En la cúspide de su popularidad, a finales de los 90s, cuando adquirió notoriedad internacional por la bienal de Viena en el 95, pintaba un bastidor de 200 centímetros x 150 cm. en un sólo día. Si no se animaba a uno de ese tamaño, completaba tres “pequeños,” como él los llama, de 80 cm. x 50 cm. Cuando comenzó con su mano izquierda, tardaba semanas enteras en acabar un bastidor pequeño. Su pintura perdió ese carácter humorístico en contra de la burguesía, se volvieron perfiles, retratos y formas con colores caóticos, sin orden ni lógica. Su última exposición fue en el 2013, toda con cuadros hechos con su mano izquierda.
Una imagen difuminada
El Luigi de los 90s, el que vendía retratos a 15 000 dólares, ahora sólo es una imagen difuminada. El opulente Stornaiolo, el que poseía dos casas diseñadas por su propia mano y dos autos, se ve borroso. En el 2011 ganó el premio Nacional Eugenio Espejo, el mayor galardón nacional para personas o entidades de relevancia cultural. Desde ese año, el sueldo vitalicio del logro es lo que usa para vivir. Ahora que ya no se puede mover, sólo sale cuando su enfermera lo lleva en su silla de ruedas por el vecindario de La Floresta.

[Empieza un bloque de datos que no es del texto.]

Interactions and regulation (reference wiring, genes placed by orthology):
- Key: -> activation, -| inhibition, => induced expression, =| repressed expression, --- binding, -+- dissociation, ..> indirect effect, -/- lost interaction, ... state change.
- [Protein]-N(epsilon)-(carboxymethyl)lysine/[Protein]-N(epsilon)-(carboxyethyl)lysine/[Protein]-pyrraline -> AGER
- AGER -> Hydrogen peroxide/Superoxide (indirect effect)
- AGER -> the complex of RAC1 + NOX1/CYBB + CYBA + NCF1 + NCF2 + NCF4 (indirect effect)
- the complex of RAC1 + NOX1/CYBB + CYBA + NCF1 + NCF2 + NCF4 -> Hydrogen peroxide/Superoxide
- Hydrogen peroxide/Superoxide -> SRC (indirect effect)
- SRC -> RAC1; CDC42; HRAS/KRAS/NRAS
- SRC -> JAK2 (indirect effect)
- JAK2 -> STAT3 (phosphorylation)
- HRAS/KRAS/NRAS -> MAPK3/MAPK1; MAPK11 group (MAPK11, MAPK12, MAPK13, MAPK14)
- MAPK11 group -> NFKB1/RELA (indirect effect)
- NFKB1/RELA =| NOS3; BCL2
- NFKB1/RELA -> VCAM1; 141508181 [MMP3]; TNF
- MAPK3/MAPK1 -> NFKB1/RELA (indirect effect)
- CDC42 -> MAP2K4/MAP2K7; MAP2K3/MAP2K6
- MAP2K3/MAP2K6 -> MAPK11 group (phosphorylation)
- MAP2K4/MAP2K7 -> MAPK9/MAPK10/MAPK8 (phosphorylation)
- MAPK9/MAPK10/MAPK8 -> FOS/JUN (phosphorylation)
- RAC1 -> MAP2K4/MAP2K7; MAP2K3/MAP2K6
- ARHGEF1 -> RHOA
- RHOA -> ROCK2
- ROCK2 -| NOS3 (phosphorylation)
- PIK3CA group (PIK3CA, PIK3CB, PIK3CD, PIK3R1, PIK3R2, PIK3R3) -> Phosphatidylinositol-3,4,5-trisphosphate
- Phosphatidylinositol-3,4,5-trisphosphate -> AKT1/AKT2/AKT3
- AKT1/AKT2/AKT3 -> BCL2L1/141498448 [BCL2L1]; BCL2
- AKT1/AKT2/AKT3 -> NOS3 (phosphorylation)
- AKT1/AKT2/AKT3 -| BAX; BAD (phosphorylation)
- PRKCA -> POU2F3/POU2F2/POU2F1 (indirect effect)
- POU2F3/POU2F2/POU2F1 => CD40LG
- POU2F3/POU2F2/POU2F1 =| 141520835 [CYP1A1]/141509523 [CYP2B6]/141512398 [CYP2J]
- MAPK9/MAPK10/MAPK8 -| SOD2 (indirect effect)
- HSPD1 group (HSPD1, HSPA8, HSPA2, HSPA4, HSP90AA1, HSP90AB1, HSP90B1, 141523477 [HSPA1_6_8], 141509472 [HSP90A]) -> 141517769 [TLR2]/141517771 [TLR2]
- 141517769 [TLR2]/141517771 [TLR2] -> the complex of MYD88 + TIRAP
- NCF1 -> Hydrogen peroxide/Superoxide (indirect effect)
- TLR4 -> the complex of MYD88 + TIRAP; TICAM2
- MYD88 -> the complex of IRAK1 + TRAF6 + IRAK4
- TRAF6 -> the complex of MAP3K7 + TAB1 + TAB2
- the complex of TRAF3 + MIB1/MIB2 -> TANK
- TANK -> the complex of TBK1 + IKBKE
- MAP3K7 -> CHUK/IKBKB/IKBKG; MAP2K3/MAP2K6; MAP2K4/MAP2K7 (phosphorylation)
- CHUK/IKBKB/IKBKG phosphorylates NFKBIA
- NFKB1/RELA => VCAM1; 141508181 [MMP3]; TNF
- CD36 --- LYN
- LYN -> PTK2; VAV3/VAV1/141505182 [VAV]
- VAV3/VAV1/141505182 [VAV] -> RAC1
- RAC1 -> the complex of NOX1/CYBB + CYBA + NCF1 + NCF2 + NCF4
- the complex of PPARG + RXRA/RXRB/RXRG => CD36; PPARG
- TLR4 group (TLR4, TLR6, 141517769 [TLR2], 141517771 [TLR2]) -> the complex of MYD88 + TIRAP
- TLR4 group -> MAPK3/MAPK1 (indirect effect)
- MAPK3/MAPK1 -> RAP1A/RAP1B/141499243 [RAP1B] (indirect effect)
- RAP1A/RAP1B/141499243 [RAP1B] -> RAC1
- CYBA -> Hydrogen peroxide/Superoxide
- Hydrogen peroxide/Superoxide -> NFKB1/RELA (indirect effect)
- NFKB1/RELA => IL12B; 141508250 [IL18]
- MYD88 -> the complex of IRAK1 + TRAF6 + IRAK4
- Calcium cation -> CAMK2B group (CAMK2B, CAMK2A, CAMK2D, CAMK2G)
- CAMK2B group -> Hydrogen peroxide (indirect effect)
- TRAF6 -> the complex of MAP3K7 + TAB1 + TAB2
- the complex of MAP3K7 + TAB1 + TAB2 -> CHUK/IKBKB/IKBKG (phosphorylation)
- NFKBIA -+- NFKB1/RELA
- HSPA5 -| ATF6; EIF2AK3; ERN1
- ERN1 -> TRAF2
- TRAF2 -> MAP3K7; MAP3K5; XBP1
- MAP3K5 -> MAPK9/MAPK10/MAPK8 (phosphorylation)
- MAP3K7 -> NFKB1/RELA (indirect effect)
- EIF2AK3 -> EIF2S1
- EIF2S1 -> ATF4
- ATF4 => DDIT3
- VLDLR -> PIK3CA group
- Phosphatidylinositol-3,4,5-trisphosphate -> PDPK1; PLCB4 group (PLCB4, PLCB1, PLCB3, PLCB2, PLCG1)
- PLCB4 group -> D-myo-Inositol 1,4,5-trisphosphate
- PDPK1 -> AKT1/AKT2/AKT3
- AKT1/AKT2/AKT3 -| GSK3B (phosphorylation)
- GSK3B -| NFATC1/NFATC2/NFATC3 (phosphorylation)
- Calcium cation --- CALM1/141494992 [CALM]
- CALM1/141494992 [CALM] -> PPP3CC group (PPP3CC, PPP3CA, PPP3CB, PPP3R1)
- PPP3CC group -> NFATC1/NFATC2/NFATC3 (dephosphorylation)
- BCL2 -| BAX
- CASP9 -> 141517568 [CASP6]; CASP3/141517643 [CASP3]; CASP7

Aunque el Eugenio Espejo no es nada menos que un excepcional logro, él asegura que “no lo merecía”. Si se considera la relevancia pictórica de Stornaiolo, esto es un comentario contraproducente. Pero ese vestigio de humildad no es producto ni de la edad ni de su enfermedad. Aunque en sus viejas entrevistas él se muestra orgulloso por sus logros, algo que se ha mantenido constante de su personalidad es que “nunca presumió ni presume de sus talentos”, nos expone Hugo Idrovo, músico y viejo amigo de Luigi. Pero, lo que sí es cierto, es que ahora tiene un tinte de arrepentimiento, uno que proviene del entendimiento de alguien que nunca llegó a su máximo potencial. “Hice algunos buenos cuadros”, dijo el pintor galardonado, “uno que otro sí es bueno”.
A los 66 años, Luigi comenta con tristeza que “ahora sería cuando mejor pinte”. Es notoria la melancolía con la que sus ojos se llenan cuando habla de su pintura. Su voz se vuelve un hilo y parece mirar a otro lugar que no está frente suyo.
Evita el tema de su pintura, pero su rostro se ilumina y sus mejillas cobran color cuando aborda otros temas, otras pasiones. Como cuando cuenta la historia de que tapó cuatro pénales en un intercolegial en el Colegio Mejía cuando era adolescente, o cuando expresa su amor por el cine mexicano de oro: Armando Silvestre, Lilia Prado o Martha Valdés; habla de ellos como si fueran viejos amigos. Aún después de todo, Luigi, en una especie de resignación igual de honesta que forzosa, mezclada con recuerdos y experiencias, anuncia con una sonrisa: “qué tristeza haber vivido, pero qué felicidad también”.